Reaction: precursor Z hydrate (MNXM1103916) + MONOMER0-4125 (MNXM570877) = Molybdopterin (MNXM1365591) + EG11597-MONOMER (MNXM511687)
Not balanced or not checked.

The same reaction in each source database:
- ModelSEED: Precursor Z + MONOMER0-4125 = Molybdopterin + EG11597-MONOMER

Names: RXN0-2787.c

Source identifiers: ModelSEED rxn28627
MetaNetX MNXR178400
# 2-Naphthoyl-CoA + H2O <=> 2-Naphthoic acid + CoA
KEGG reaction R07881

[Equation]
2-Naphthoyl-CoA + H2O <=> 2-Naphthoic acid + CoA

[Compounds]
H2O (C00001, H2O)
CoA (C00010, C21H36N7O16P3S)
2-Naphthoic acid (C14101, C11H8O2)
2-Naphthoyl-CoA (C14120, C32H42N7O17P3S)

[Substrate-product pairs]
CoA / 2-Naphthoyl-CoA (RC00004)
2-Naphthoic acid / 2-Naphthoyl-CoA (RC00174)

[Pathways]
Naphthalene degradation (map00626)
Microbial metabolism in diverse environments (map01120)

[Enzymes]
(EC 2.8.3.-)

[Comment]
2-naphthoate CoA-transferase
Relations of Homo sapiens HS3ST3B1 in Recon X, through Pathway Commons
Pathway Commons derived these pairs by rule from the database's reactions. Any PMIDs belong to those reactions, and may not test the pair.

HS3ST3B1 catalyses a step that follows the step catalysed by HS3ST2 [PMID 9346953, 9988767, 9988768, 10608887, 12138164, 12512855 and 2 more]; HS3ST4 [PMID 9346953, 9988767, 9988768, 10608887, 12138164, 12512855 and 2 more]; HS3ST5 [PMID 9346953, 9988767, 9988768, 10608887, 12138164, 12512855 and 2 more]; SLC35B2 [PMID 8619989, 9346953, 9988767, 9988768, 10608887, 12138164 and 4 more].
HS3ST3B1 controls consumption of 3'-phosphonato-5'-adenylyl sulfate(4-) [PMID 9346953, 9988767, 9988768, 10608887, 12138164, 12512855 and 1 more].
HS3ST3B1 controls production of adenosine 3',5'-bismonophosphate(4-) [PMID 9346953, 9988767, 9988768, 10608887, 12138164, 12512855 and 1 more]; heparan sulfate proteoglycan [PMID 9346953, 9988768, 10608887, 12512855, 15303968].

REQUIRED WORK: What you give back should be the full listing, copied exactly.

REPLY TO THE EXERCISE:
Reaction: precursor Z hydrate (MNXM1103916) + MONOMER0-4125 (MNXM570877) = Molybdopterin (MNXM1365591) + EG11597-MONOMER (MNXM511687)
Not balanced or not checked.

The same reaction in each source database:
- ModelSEED: Precursor Z + MONOMER0-4125 = Molybdopterin + EG11597-MONOMER

Names: RXN0-2787.c

Source identifiers: ModelSEED rxn28627
MetaNetX MNXR178400
# 2-Naphthoyl-CoA + H2O <=> 2-Naphthoic acid + CoA
KEGG reaction R07881

[Equation]
2-Naphthoyl-CoA + H2O <=> 2-Naphthoic acid + CoA

[Compounds]
H2O (C00001, H2O)
CoA (C00010, C21H36N7O16P3S)
2-Naphthoic acid (C14101, C11H8O2)
2-Naphthoyl-CoA (C14120, C32H42N7O17P3S)

[Substrate-product pairs]
CoA / 2-Naphthoyl-CoA (RC00004)
2-Naphthoic acid / 2-Naphthoyl-CoA (RC00174)

[Pathways]
Naphthalene degradation (map00626)
Microbial metabolism in diverse environments (map01120)

[Enzymes]
(EC 2.8.3.-)

[Comment]
2-naphthoate CoA-transferase
Relations of Homo sapiens HS3ST3B1 in Recon X, through Pathway Commons
Pathway Commons derived these pairs by rule from the database's reactions. Any PMIDs belong to those reactions, and may not test the pair.

HS3ST3B1 catalyses a step that follows the step catalysed by HS3ST2 [PMID 9346953, 9988767, 9988768, 10608887, 12138164, 12512855 and 2 more]; HS3ST4 [PMID 9346953, 9988767, 9988768, 10608887, 12138164, 12512855 and 2 more]; HS3ST5 [PMID 9346953, 9988767, 9988768, 10608887, 12138164, 12512855 and 2 more]; SLC35B2 [PMID 8619989, 9346953, 9988767, 9988768, 10608887, 12138164 and 4 more].
HS3ST3B1 controls consumption of 3'-phosphonato-5'-adenylyl sulfate(4-) [PMID 9346953, 9988767, 9988768, 10608887, 12138164, 12512855 and 1 more].
HS3ST3B1 controls production of adenosine 3',5'-bismonophosphate(4-) [PMID 9346953, 9988767, 9988768, 10608887, 12138164, 12512855 and 1 more]; heparan sulfate proteoglycan [PMID 9346953, 9988768, 10608887, 12512855, 15303968].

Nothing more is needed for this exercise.